--- START ---
Phosphatidylcholine Biosynthesis PC(20:4(5Z,8Z,11Z,14Z)/20:0) (SMP0014720, PW015591)

Organism: Homo sapiens
Category: Metabolite Pathway / Metabolic

Description:
Phosphatidylcholines (PC) are a class of phospholipids that incorporate a phosphocholine headgroup into a diacylglycerol backbone. They are the most abundant phospholipid in eukaryotic cell membranes and has both structural and signalling roles. In eukaryotes, there exist two phosphatidylcholine biosynthesis pathways: the Kennedy pathway and the methylation pathway. The Kennedy pathway begins with the direct phosphorylation of free choline into phosphocholine followed by conversion into CDP-choline and subsequently phosphatidylcholine. It is the major synthesis route in animals. The methylation pathway involves the 3 successive methylations of phosphatidylethanolamine to form phosphatidylcholine. The first reaction of the Kennedy pathway involves the cytosol-localized enzyme choline/ethanolamine kinase catalyzing the conversion of choline into phosphocholine. Second, choline-phosphate cytidylyltransferase, localized to the endoplasmic reticulum membrane, catalyzes the conversion of phosphocholine to CDP-choline. Last, choline/ethanolaminephosphotransferase catalyzes phosphatidylcholine biosynthesis from CDP-choline. It requires either magnesium or manganese ions as cofactors. A parallel Kennedy pathway forms phosphatidylethanolamine from ethanolamine - the only difference being a different enzyme, ethanolamine-phosphate cytidylyltransferase, catalyzing the second step. Phosphatidylethanolamine is also synthesized from phosphatidylserine in the mitochondrial membrane by phosphatidylserine decarboxylase. Phosphatidylethanolamine funnels into the methylation pathway in which phosphatidylethanolamine N-methyltransferase (PEMT) then catalyzes three sequential N-methylation steps to convert phosphatidylethanolamine to phosphatidylcholine. PEMT uses S-adenosyl-L-methionine as a methyl donor.

Proteins:
Phosphatidylethanolamine N-methyltransferase (PEMT, Q9UBM1); Phosphatidylserine decarboxylase proenzyme (PISD, Q9UG56); Ethanolamine-phosphate cytidylyltransferase (PCYT2, Q99447); Choline/ethanolaminephosphotransferase 1 (CEPT1, Q9Y6K0); Choline kinase alpha (CHKA, P35790); Choline-phosphate cytidylyltransferase A (PCYT1A, P49585)

Metabolites:
Adenosine diphosphate; Adenosine triphosphate; CDP-Choline; CDP-Ethanolamine; Carbon dioxide; Choline; Cytidine monophosphate; Cytidine triphosphate; DG(20:4(5Z,8Z,11Z,14Z)/20:0/0:0); Ethanolamine; Hydrogen Ion; O-Phosphoethanolamine; PC(20:4(5Z,8Z,11Z,14Z)/20:0); PE(20:4(5Z,8Z,11Z,14Z)/20:0); PE-NMe(20:4(5Z,8Z,11Z,14Z)/20:0); PE-NMe2(20:4(5Z,8Z,11Z,14Z)/20:0); PS(20:4(5Z,8Z,11Z,14Z)/20:0); Phosphorylcholine; Pyrophosphate; S-Adenosylhomocysteine; S-Adenosylmethionine

Steps:
1. Ethanolamine + Adenosine triphosphate => Adenosine diphosphate + Hydrogen Ion + O-Phosphoethanolamine; catalyst: Choline kinase alpha (CHKA); EC 2.7.1.82
2. Cytidine triphosphate + O-Phosphoethanolamine => CDP-Ethanolamine + Pyrophosphate; catalyst: Ethanolamine-phosphate cytidylyltransferase (PCYT2); EC 2.7.7.14
3. DG(20:4(5Z,8Z,11Z,14Z)/20:0/0:0) + CDP-Ethanolamine => Cytidine monophosphate + PE(20:4(5Z,8Z,11Z,14Z)/20:0); catalyst: Choline/ethanolaminephosphotransferase 1 (CEPT1)
4. PE(20:4(5Z,8Z,11Z,14Z)/20:0) + S-Adenosylmethionine => S-Adenosylhomocysteine + PE-NMe(20:4(5Z,8Z,11Z,14Z)/20:0); catalyst: Phosphatidylethanolamine N-methyltransferase (PEMT)
5. PE-NMe(20:4(5Z,8Z,11Z,14Z)/20:0) + S-Adenosylmethionine => S-Adenosylhomocysteine + PE-NMe2(20:4(5Z,8Z,11Z,14Z)/20:0); catalyst: Phosphatidylethanolamine N-methyltransferase (PEMT); EC 2.1.1.71
6. PE-NMe2(20:4(5Z,8Z,11Z,14Z)/20:0) + S-Adenosylmethionine => S-Adenosylhomocysteine + PC(20:4(5Z,8Z,11Z,14Z)/20:0); catalyst: Phosphatidylethanolamine N-methyltransferase (PEMT); EC 2.1.1.71
7. Choline + Adenosine triphosphate => Adenosine diphosphate + Phosphorylcholine; catalyst: Choline kinase alpha (CHKA)
8. Cytidine triphosphate + Phosphorylcholine => CDP-Choline + Pyrophosphate; catalyst: Choline-phosphate cytidylyltransferase A (PCYT1A); EC 2.7.7.15
9. DG(20:4(5Z,8Z,11Z,14Z)/20:0/0:0) + CDP-Choline => Cytidine monophosphate + Hydrogen Ion + PC(20:4(5Z,8Z,11Z,14Z)/20:0); catalyst: Choline/ethanolaminephosphotransferase 1 (CEPT1)
10. PS(20:4(5Z,8Z,11Z,14Z)/20:0) => PE(20:4(5Z,8Z,11Z,14Z)/20:0) + Carbon dioxide; catalyst: Phosphatidylserine decarboxylase proenzyme (PISD)

References:
PMID 19915674, PMID 22791820, PMID 10893425, PMID 24387990, PMID 24387991, PMID 7918629, PMID 9083101, PMID 14702039
One subsystem of AGORA2 Bacillus cereus B5 2, a genome-scale metabolic model of Bacillus cereus B5 2, version 2.01: 5 reactions and 4 genes.

1. GD1b synthase
   CMP-N-acetyl-beta-neuraminate(2-) + ganglioside GM1 <-> CMP + GD1b + proton  (cytosol)
   Genes: KQ3_RS19755

2. GD2 synthase
   N-Acetyl-D-galactosaminyl-1,4-beta-N-acetylneuraminyl-2,3-alpha-D- galactosyl-1,4-beta-D-glucosylceramide + CMP-N-acetyl-beta-neuraminate(2-) <-> CMP + GD2 + proton  (cytosol)
   Genes: KQ3_RS19755

3. GQ1 synthase
   CMP-N-acetyl-beta-neuraminate(2-) + GT1a <-> CMP + GQ1 + proton  (cytosol)
   Genes: KQ3_RS19755

4. GT1b synthase
   CMP-N-acetyl-beta-neuraminate(2-) + N-acetylneuraminosyl-D-galactosyl-N-acetyl-D-galactosaminyl-(N-acetylneuraminosyl)-D-galactosyl-D-glucosylceramide dianion <-> CMP + GT1b + proton  (cytosol)
   Genes: KQ3_RS19755

5. Sialidase, Cytosol (Neu2)
   GT1b + Water -> N-acetylneuraminate + GD1b  (cytosol)
   Genes: WP_016086663.1 or KQ3_RS03670 or KQ3_RS17495

Subsystem: O-glycan degradation
Lipoic acid metabolism in Bacteroides sp. UBA7116 & UBA7052 (metagenomic species pangenome msp_0438)
Subsystem of Gut microbiome atlas model msp_0438, a genome-scale metabolic model of Bacteroides sp. UBA7116 & UBA7052 (metagenomic species pangenome msp_0438). It holds 4 reactions.
The model file names no subsystems; reactions are grouped by the subsystem or pathway that their identifiers have in BiGG, VMH, KEGG or MetaCyc.

1. octanoyl-[acp]:protein N6-octanoyltransferase, EC 2.3.1.181
   Octanoyl-ACP + Apoprotein → H+ + ACP + Protein N6-(octanoyl)lysine  (cytosol)

2. protein N6-(octanoyl)lysine:sulfur sulfurtransferase, EC 2.8.1.8
   2 S-Adenosyl-L-methionine + 2 S + Protein N6-(octanoyl)lysine → 2 L-Methionine + 2 5'-Deoxyadenosine + Protein N6-(lipoyl)lysine  (cytosol)

3. ATP:lipoate adenylyltransferase, EC 2.7.7.63
   ATP + H+ + Lipoate ⇌ PPi + Lipoyl-AMP  (cytosol)

4. rxn07585, EC 2.7.7.63
   Lipoyl-AMP + Apoprotein → AMP + H+ + Protein N6-(lipoyl)lysine  (cytosol)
--- END ---
(Exercise aim)
What the answer needs is every line from the data above with "Apoprotein" in it.

(Reply to the exercise)
   Octanoyl-ACP + Apoprotein → H+ + ACP + Protein N6-(octanoyl)lysine  (cytosol)
   Lipoyl-AMP + Apoprotein → AMP + H+ + Protein N6-(lipoyl)lysine  (cytosol)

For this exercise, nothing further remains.